*INPUT DATA*
- myhc4: (Pharyngula:Prim-5, RNA in situ) PMID:24523292; (Hatching:Pec-fin, RNA in situ) PMID:24523292; 1 more
- myhz1.1: (Pharyngula:Prim-5, RNA in situ) PMID:24523292
- myhz1.2: (Pharyngula:Prim-5, RNA in situ) PMID:24523292
- myhz1.3: (Pharyngula:Prim-5, RNA in situ) PMID:24523292; (Larval:Protruding-mouth, RNA in situ) PMID:24523292
- myhz2: (Larval:Protruding-mouth, RNA in situ) PMID:24523292; (Hatching:Pec-fin, RNA in situ) PMID:24523292; 1 more
- mymk: (Pharyngula:Prim-5, RNA in situ) PMID:25078621; (Segmentation:20-25 somites, RNA in situ) PMID:25078621
- myod1: (Segmentation:1-4 somites, RNA in situ) PMID:24897542; (Pharyngula:Prim-5, RNA in situ) PMID:24131633; 7 more
- myog: (Pharyngula:Prim-5, RNA in situ) PMID:21887258; (Pharyngula:Prim-5, RNA in situ) PMID:18789916
- ncor1: (Pharyngula:Prim-25, RNA in situ) PMID:18193022
- ndel1b: (Larval:Day 5, RNA in situ) PMID:17482883; (Hatching:Long-pec, RNA in situ) PMID:17482883; 2 more
- neurod1: (Pharyngula:Prim-25, RNA in situ) PMID:24004948; (Segmentation:5-9 somites, RNA in situ) PMID:23835295; 1 more
- neurog1: (Pharyngula:Prim-15, RNA in situ) PMID:24004948
- nkx2-9: (Pharyngula:Prim-5, RNA in situ) PMID:20610488
- nkx2.2a (NK2 homeobox 2a): (Segmentation:14-19 somites, RNA in situ) PMID:15582776; (Pharyngula:Prim-5, RNA in situ) PMID:20610488; 1 more
- nkx2.2b: (Segmentation:14-19 somites, RNA in situ) PMID:15582776; (Pharyngula:Prim-5, RNA in situ) PMID:20610488
- nkx3-1: (Segmentation:14-19 somites, RNA in situ) PMID:38683849; (Pharyngula:Prim-15, RNA in situ) PMID:38683849
- noc3l: (Larval:Protruding-mouth, RNA in situ) PMID:19097072
- nos1: (Pharyngula:Prim-25, RT-PCR) PMID:21849483
- nos2b: (Pharyngula:Prim-25, RT-PCR) PMID:21849483
- notch1a: (Pharyngula:Prim-15, RNA in situ) PMID:27780917
- notch1b: (Pharyngula:Prim-15, RNA in situ) PMID:27780917; (Pharyngula:Prim-5, RNA in situ) PMID:29168762
- notch2: (Pharyngula:Prim-15, RNA in situ) PMID:27780917
- notch3: (Pharyngula:Prim-15, RNA in situ) PMID:27780917
- nr0b1: (Pharyngula:Prim-25, RNA in situ) PMID:16840536; (Pharyngula:Prim-5, RNA in situ) PMID:16840536; 1 more
- nr2f2: (Pharyngula:Prim-5, RT-PCR) PMID:24699544; (Segmentation:5-9 somites, RNA in situ) PMID:22836912; 1 more
- nr2f5: (Segmentation:5-9 somites, RNA in situ) PMID:22836912; (Pharyngula:Prim-5, RNA in situ) PMID:22836912
- nr6a1b: (Segmentation:1-4 somites, RNA in situ) PMID:40610405
- nrp1a: (Pharyngula:Prim-5, RNA in situ) PMID:26681691
- ntn1a: (Pharyngula:Prim-5, RNA in situ) PMID:39166841
- ntn1b (netrin 1b): (Segmentation:1-4 somites, RNA in situ) PMID:23246591; (Pharyngula:Prim-5, RNA in situ) PMID:39166841
- ntn4: (Segmentation:26+ somites, RNA in situ) PMID:22179604
- ntn5: (Pharyngula:Prim-5, RNA in situ) PMID:39166841; (Pharyngula:Prim-15, RNA in situ) PMID:25476803
- nup88: (Pharyngula:Prim-15, RNA in situ) PMID:30543681; (Pharyngula:Prim-5, RNA in situ) PMID:30543681; 2 more
- nus1: (Pharyngula:Prim-5, RNA in situ) PMID:20813898
- ogt.1: (Pharyngula:Prim-5, RNA in situ) PMID:19383152
- olig1: (Larval:Protruding-mouth, RNA in situ) PMID:19425111
- olig2: (Segmentation:14-19 somites, RNA in situ) PMID:15582776
- oprd1a: (Gastrula:Bud, RNA in situ) PMID:23226419
- oprd1b: (Gastrula:Bud, RNA in situ) PMID:23226419
- oprm1: (Gastrula:Bud, RNA in situ) PMID:23226419
- or109-6: (Larval:Day 6, RNA in situ) PMID:36944644
- or30bt1: (Larval:Day 6, RNA in situ) PMID:36944644
- or30bt3: (Larval:Day 6, RNA in situ) PMID:36944644
- or30bu2: (Larval:Day 6, RNA in situ) PMID:36944644
- or30bv1: (Larval:Day 6, RNA in situ) PMID:36944644
- or41a3: (Larval:Day 6, RNA in situ) PMID:36944644
- or42c1: (Larval:Day 6, RNA in situ) PMID:36944644
- or42e1: (Larval:Day 6, RNA in situ) PMID:36944644
- or60a1: (Larval:Day 6, RNA in situ) PMID:36944644
- or62b3: (Larval:Day 6, RNA in situ) PMID:36944644
- or62c3: (Larval:Day 6, RNA in situ) PMID:36944644
- or62c4: (Larval:Day 6, RNA in situ) PMID:36944644
- or62c5: (Larval:Day 6, RNA in situ) PMID:36944644
- or64b2: (Larval:Day 6, RNA in situ) PMID:36944644
- or64c1: (Larval:Day 6, RNA in situ) PMID:36944644
- or6at1: (Larval:Day 6, RNA in situ) PMID:36944644
- or90b2: (Larval:Day 6, RNA in situ) PMID:36944644
- or90j1: (Larval:Day 6, RNA in situ) PMID:36944644
- or92a1 (odorant receptor, family 92, subfamily A, member 1): (Larval:Day 6, RNA in situ) PMID:36944644
- or93a10p: (Larval:Day 6, RNA in situ) PMID:36944644
- or93a2 (odorant receptor, family 93, subfamily A, member 2): (Larval:Day 6, RNA in situ) PMID:36944644
- or93a6: (Larval:Day 6, RNA in situ) PMID:36944644
- or93a7: (Larval:Day 6, RNA in situ) PMID:36944644
- orai1a (ORAI calcium release-activated calcium modulator 1a): (Larval:Day 5, RT-PCR) PMID:30889933
- orai1b: (Larval:Day 5, RT-PCR) PMID:30889933
- orai2: (Larval:Day 5, RT-PCR) PMID:30889933
- osr1: (Segmentation:14-19 somites, RNA in situ) PMID:18787069; (Pharyngula:Prim-5, RNA in situ) PMID:18787069
- pacsin1b: (Larval:Protruding-mouth, RNA in situ) PMID:23203810
- pax3a: (Pharyngula:Prim-5, RNA in situ) PMID:25725067; (Pharyngula:Prim-5, RNA in situ) PMID:18417109
- pax3b: (Segmentation:14-19 somites, RNA in situ) PMID:23760954; (Pharyngula:Prim-5, RNA in situ) PMID:18417109
- pax7a: (Pharyngula:Prim-5, RNA in situ) PMID:25725067; (Hatching:Long-pec, immunohistochemistry) PMID:17554685
- pax7b: (Larval:Day 6, RNA in situ) PMID:18417109
- pax8: (Pharyngula:Prim-5, RNA in situ) PMID:18761336
- pcdh10b: (Pharyngula:Prim-5, RNA in situ) PMID:29604249
- pcdh15a: (Larval:Day 4, RNA in situ) PMID:28219986
- pcdh18b: (Segmentation:5-9 somites, RNA in situ) PMID:18415941
- pde1a (phosphodiesterase 1A, calmodulin-dependent): (Adult, RT-PCR) PMID:24700876
- pfn1: (Hatching:Long-pec, RNA in situ) PMID:30165106; (Larval:Day 4, RNA in situ) PMID:30165106; 1 more
- pikfyve: (Larval:Protruding-mouth, RNA in situ) PMID:18558518; (Larval:Day 5, RNA in situ) PMID:18558518
- pin1: (Pharyngula:Prim-5, RNA in situ) PMID:28426725; (Hatching:Long-pec, western) PMID:28426725; 2 more
- pkd1a: (Pharyngula:Prim-15, RNA in situ) PMID:24767999
- pknox1.1: (Pharyngula:Prim-5, RNA in situ) PMID:14711874; (Hatching:Long-pec, RNA in situ) PMID:14711874
- plagx: (Pharyngula:Prim-5, RNA in situ) PMID:16378757
- plekhh1: (Segmentation:20-25 somites, RNA in situ) PMID:17065323
- plxnb2a.1: (Pharyngula:Prim-5, RNA in situ) PMID:20737504
- pmela (premelanosome protein a): (Pharyngula:Prim-5, RNA in situ) PMID:21909283; (Pharyngula:Prim-25, RNA in situ) PMID:21909283
- pnp4a: (Larval:Days 21-29, RNA in situ) PMID:19956727; (Pharyngula:Prim-5, RNA in situ) PMID:30286071; 1 more
- prok2: (Larval:Protruding-mouth, RT-PCR) PMID:29545372
- prokr1a: (Larval:Protruding-mouth, RT-PCR) PMID:29545372
- prokr1b: (Larval:Protruding-mouth, RT-PCR) PMID:29545372
- prss56 (serine protease 56): (Adult, RT-PCR) PMID:35285860
- psenen: (Pharyngula:Prim-5, RNA in situ) PMID:16464238
- ptch1: (Pharyngula:Prim-5, RNA in situ) PMID:24131633; (Segmentation:5-9 somites, RNA in situ) PMID:24131633
- ptch2 (patched 2): (Pharyngula:Prim-5, RNA in situ) PMID:18948415
- ptger2a (prostaglandin E receptor 2a (subtype EP2)): (Pharyngula:Prim-5, RNA in situ) PMID:34549801
- pth1r: (Hatching:Long-pec, RNA in situ) PMID:23559631
- pthlha: (Pharyngula:Prim-5, RNA in situ) PMID:23559631
- ptp4a2b: (Pharyngula:Prim-5, RNA in situ) PMID:23641863
- pvalb8 (parvalbumin 8): (Pharyngula:Prim-5, RNA in situ) PMID:18978947
- rab5aa: (Pharyngula:Prim-5, RNA in situ) PMID:25478908
- ran: (Pharyngula:Prim-5, RNA in situ) PMID:26864484
- rcl1: (Pharyngula:Prim-5, RNA in situ) PMID:34019640
- reck: (Pharyngula:Prim-5, RNA in situ) PMID:24098510
- reep1: (Hatching:Long-pec, RNA in situ) PMID:36834939; (Larval:Protruding-mouth, RNA in situ) PMID:36834939; 2 more
- rigi: (Pharyngula:Prim-5, RNA in situ) PMID:35589132; (Hatching:Long-pec, RNA in situ) PMID:35589132; 1 more
- rltgr: (Adult, RT-PCR) PMID:20566865
- rnasel1 (ribonuclease like 1): (Pharyngula:Prim-5, RNA in situ) PMID:18852033; (Hatching:Long-pec, RNA in situ) PMID:18852033
- rnasel2: (Pharyngula:Prim-5, RNA in situ) PMID:25980932
- rp2: (Larval:Protruding-mouth, RNA in situ) PMID:26134862
- rspo1: (Pharyngula:Prim-5, RNA in situ) PMID:22007135; (Pharyngula:Prim-25, RNA in situ) PMID:28087636; 2 more
- rtn4b (reticulon 4b): (Segmentation:14-19 somites, RNA in situ) PMID:24755266
- runx1: (Pharyngula:Prim-25, RNA in situ) PMID:31467124; (Pharyngula:Prim-25, RT-PCR) PMID:31110287; 3 more
- ryr1a: (Adult, RT-PCR) PMID:17596281
- ryr1b: (Adult, RT-PCR) PMID:17596281
- sap30l: (Hatching:Long-pec, RNA in situ) PMID:22821512; (Pharyngula:Prim-25, RNA in situ) PMID:22821512; 2 more
- scube2: (Gastrula:Bud, RNA in situ) PMID:15660164; (Segmentation:5-9 somites, RNA in situ) PMID:15660164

*PROBLEM TO WORK ON*
Filter the listing above by the word "member"; copy each line that passes.

*TASK RESPONSE*
- or92a1 (odorant receptor, family 92, subfamily A, member 1): (Larval:Day 6, RNA in situ) PMID:36944644
- or93a2 (odorant receptor, family 93, subfamily A, member 2): (Larval:Day 6, RNA in situ) PMID:36944644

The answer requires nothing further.